The world record was officially in play and the 23-year-old did not relent. He uncorked a signature booming final 50m to crush the field and the red line that formerly belonged to Russia’s Anton Chupkov (2:06.12s), set at the 2019 FINA World Championships.
Zac Stubblety-Cook set a world record in the men’s 200m breaststroke.Credit:Getty
When he looked up, Stubblety-Cook was the first man under the 2:06 barrier, with his time of 2:05.95 the new global standard. An Olympic champion and now a world-record holder; it’s been quite the 12 months for the softly spoken Brisbane native.
“It’s a bit surreal. It hasn’t really sunk in, maybe over the next few days,” Stubblety-Cook said after the race. “I was hoping to swim fast and be close to my best. Obviously, I’ve thought about it [breaking the WR] but have never thought, that’s it, I want the world record. But it happened.”
Stubblety-Cook was one of the breakout stars for Australia at the Tokyo Games. A largely unknown quantity outside of swimming circles and an Olympic rookie, he progressed through the rounds like a veteran before a dominant victory in the final.
It was clear he was only trending upwards, but world records are never easy. And there has been a long drought of them in home pools in Australia for the male swimmers, with the last one falling back in 2008 when Eamon Sullivan broke the 50m freestyle mark twice in the Olympic trials before Beijing.

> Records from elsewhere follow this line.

GO term: tetrapyrrole metabolic process
Species: Arabidopsis thaliana
Database: Gene Ontology annotations
Description: The chemical reactions and pathways involving tetrapyrroles, natural pigments containing four pyrrole rings joined by one-carbon units linking position 2 of one pyrrole ring to position 5 of the next.
Identifier: GO:0033013
Synonyms: tetrapyrrole metabolism
Parent terms: is a metabolic process
Child terms with annotated genes: porphyrin-containing compound metabolic process (78); tetrapyrrole biosynthetic process (55); tetrapyrrole catabolic process (21)
Aspect: biological process
Evidence codes: IEA electronic annotation

Genes annotated directly (1):
- TSPO (TSPO(outer membrane tryptophan-rich sensory protein)-like protein): involved in, IEA

Further genes annotated to more specific terms (79):
- ABC1 (ABC transporter 1)
- ACD1 (Pheophorbide a oxygenase family protein with Rieske 2Fe-2S domain-containing protein)
- ACD2 (accelerated cell death 2 (ACD2))
- ACDO1 (Protein kinase superfamily protein)
- ACLA-1 (ATP-citrate lyase A-1)
- ALB1 (ALBINA 1)
- AT1G74470 (Pyridine nucleotide-disulfide oxidoreductase family protein)
- AT2G40400 (DUF399 family protein, putative (DUF399 and DUF3411))
- AT3G03890 (FMN binding protein)
- AT4G11910 (STAY-GREEN-like protein)
- AT4G11911 (STAY-GREEN-like protein)
- AT5G38520 (alpha/beta-Hydrolases superfamily protein)
- AT5G63290 (Radical SAM superfamily protein)
- CH1 (Pheophorbide a oxygenase family protein with Rieske 2Fe-2S domain-containing protein)
- CHLI1 (P-loop containing nucleoside triphosphate hydrolases superfamily protein)
- CHLI2 (magnesium chelatase i2)
- CHLM (magnesium-protoporphyrin IX methyltransferase)
- CIP7 (COP1-interacting protein 7)
- CLA1 (Deoxyxylulose-5-phosphate synthase)
- CLH1 (chlorophyllase 1)
- CLH2 (chlorophyllase 2)
- COX10 (cytochrome c oxidase 10)
- COX15 (cytochrome c oxidase 15)
- CRD1 (dicarboxylate diiron protein, putative (Crd1))
- CYP89A9 (cytochrome P450, family 87, subfamily A, polypeptide 9)
- DXPS1 (1-deoxy-D-xylulose 5-phosphate synthase 1)
- EMB3143 (YCF54)
- ETFBETA (electron transfer flavoprotein beta)
- FC1
- FC2
- FdC2 (2Fe-2S ferredoxin-like superfamily protein)
- FLU (Tetratricopeptide repeat (TPR)-like superfamily protein)
- G4 (UbiA prenyltransferase family protein)
- GSA1 (glutamate-1-semialdehyde-2,1-aminomutase)
- GSA2 (glutamate-1-semialdehyde 2,1-aminomutase 2)
- GUN4 (protein GENOMES UNCOUPLED 4)
- GUN5 (magnesium-chelatase subunit chlH, chloroplast, putative / Mg-protoporphyrin IX chelatase, putative (CHLH))
- HCAR (coenzyme F420 hydrogenase family / dehydrogenase, beta subunit family)
- HEMA1 (Glutamyl-tRNA reductase family protein)
- HEMA2 (Glutamyl-tRNA reductase family protein)
- HEMA3 (Glutamyl-tRNA reductase family protein)
- HEMB1 (Aldolase superfamily protein)
- hemb2 (Aldolase superfamily protein)
- HEMC (hydroxymethylbilane synthase)
- HEMD (uroporphyrinogen-III synthase family protein)
- HEME1 (Uroporphyrinogen decarboxylase)
- HEME2 (Uroporphyrinogen decarboxylase)
- hemf2 (Coproporphyrinogen III oxidase)
- HEMG2 (Flavin containing amine oxidoreductase family)
- HO2 (heme oxygenase 2)
- HO3 (heme oxygenase 3)
- HO4 (heme oxygenase 4)
- HY2 (phytochromobilin:ferredoxin oxidoreductase, chloroplast / phytochromobilin synthase (HY2))
- IPP1 (isopentenyl diphosphate isomerase 1)
- IPP2 (isopentenyl pyrophosphate:dimethylallyl pyrophosphate isomerase 2)
- ISPF (isoprenoid F)
- LIN2 (Coproporphyrinogen III oxidase)
- LZF1 (light-regulated zinc finger protein 1)
- MES16 (methyl esterase 16)
- NOL (NYC1-like protein)
- NPQ1 (non-photochemical quenching 1)
- NYC1 (NAD(P)-binding Rossmann-fold superfamily protein)
- NYE1 (non-yellowing 1)
- PCB2 (NAD(P)-binding Rossmann-fold superfamily protein)
- PGR7 (proton gradient regulation 7)
- PIL5 (phytochrome interacting factor 3-like 5)
- POR C (protochlorophyllide oxidoreductase C)
- PORA (protochlorophyllide oxidoreductase A)
- PORB (protochlorophyllide oxidoreductase B)
- PPH (pheophytinase)
- PPOX
- PSB29 (photosystem II reaction center PSB29 protein)
- RIF10 (polyribonucleotide nucleotidyltransferase)
- RSR4 (Aldolase-type TIM barrel family protein)
- SIRB (sirohydrochlorin ferrochelatase B)
- SOX (sulfite oxidase)
- TED4 (Plant heme oxygenase (decyclizing) family protein)
- UPM1 (urophorphyrin methylase 1)
- VTE1 (tocopherol cyclase, chloroplast / vitamin E deficient 1 (VTE1) / sucrose export defective 1 (SXD1))
Organism: Sus scrofa
Source: Gene Ontology annotations
Aspect: biological process
Evidence codes: IEA electronic annotation

Genes annotated directly: involved in, IEA (7):
- VPS4B (vacuolar protein sorting 4 homolog B)
- CHMP2A (charged multivesicular body protein 2A)
- VPS4A (vacuolar protein sorting 4 homolog A)
- STAM (signal transducing adaptor molecule)
- ATP13A2 (ATPase cation transporting 13A2)
- SNF8 (SNF8 subunit of ESCRT-II)
- SDC1 (syndecan 1)

GO term: positive regulation of exosomal secretion
Any process that activates or increases the frequency, rate or extent of exosomal secretion.
Identifier: GO:1903543
Synonyms: positive regulation of exosomal secretory pathway; positive regulation of extracellular vesicular exosome secretion; positive regulation of secretion of exosome; up regulation of exosomal secretion; up regulation of exosomal secretory pathway; up regulation of extracellular vesicular exosome secretion
Parent terms: is a positive regulation of cellular component biogenesis; is a positive regulation of exocytosis; is a regulation of exosomal secretion
Regulates: positively regulates exosomal secretion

Now he stands to be the dominant force in the race heading towards the 2024 Olympic Games unless a new rival emerges quickly. Over the next few months, World Championship and Commonwealth Games gold medals are his to lose.
There were no crowds in Tokyo, so the noise from the stands sounded even sweeter for Stubblety-Cook. And with the speedy Matt Wilson, who briefly held the world mark in this event in 2019, lighting up the field for the first 100m, the race could scarcely have been set up more perfectly.
“Knowing Matt swims out pretty quick was always a bonus, I felt pretty good at the 100m. I knew I could bring it home pretty fast.
“It’s pretty special. I always had the goal in my mind to be the first man to go 2:05. I’m much more process-driven then outcome-driven. It’s a lot to wrap your head around.”
Stubblety-Cook has the 100m event to go although that hasn’t been his go-to at this level. But he wants to sharpen up his speed over the first half of his 200m races, which will only serve to put him in an even better spot to continue his winning ways.
And there is no reason Stubblety-Cook can’t lower this mark even further in Budapest, where he will take on a crack field that will give him even better hares to chase. But at the moment, nobody can stick with him when he goes through the gears with the wall in sight.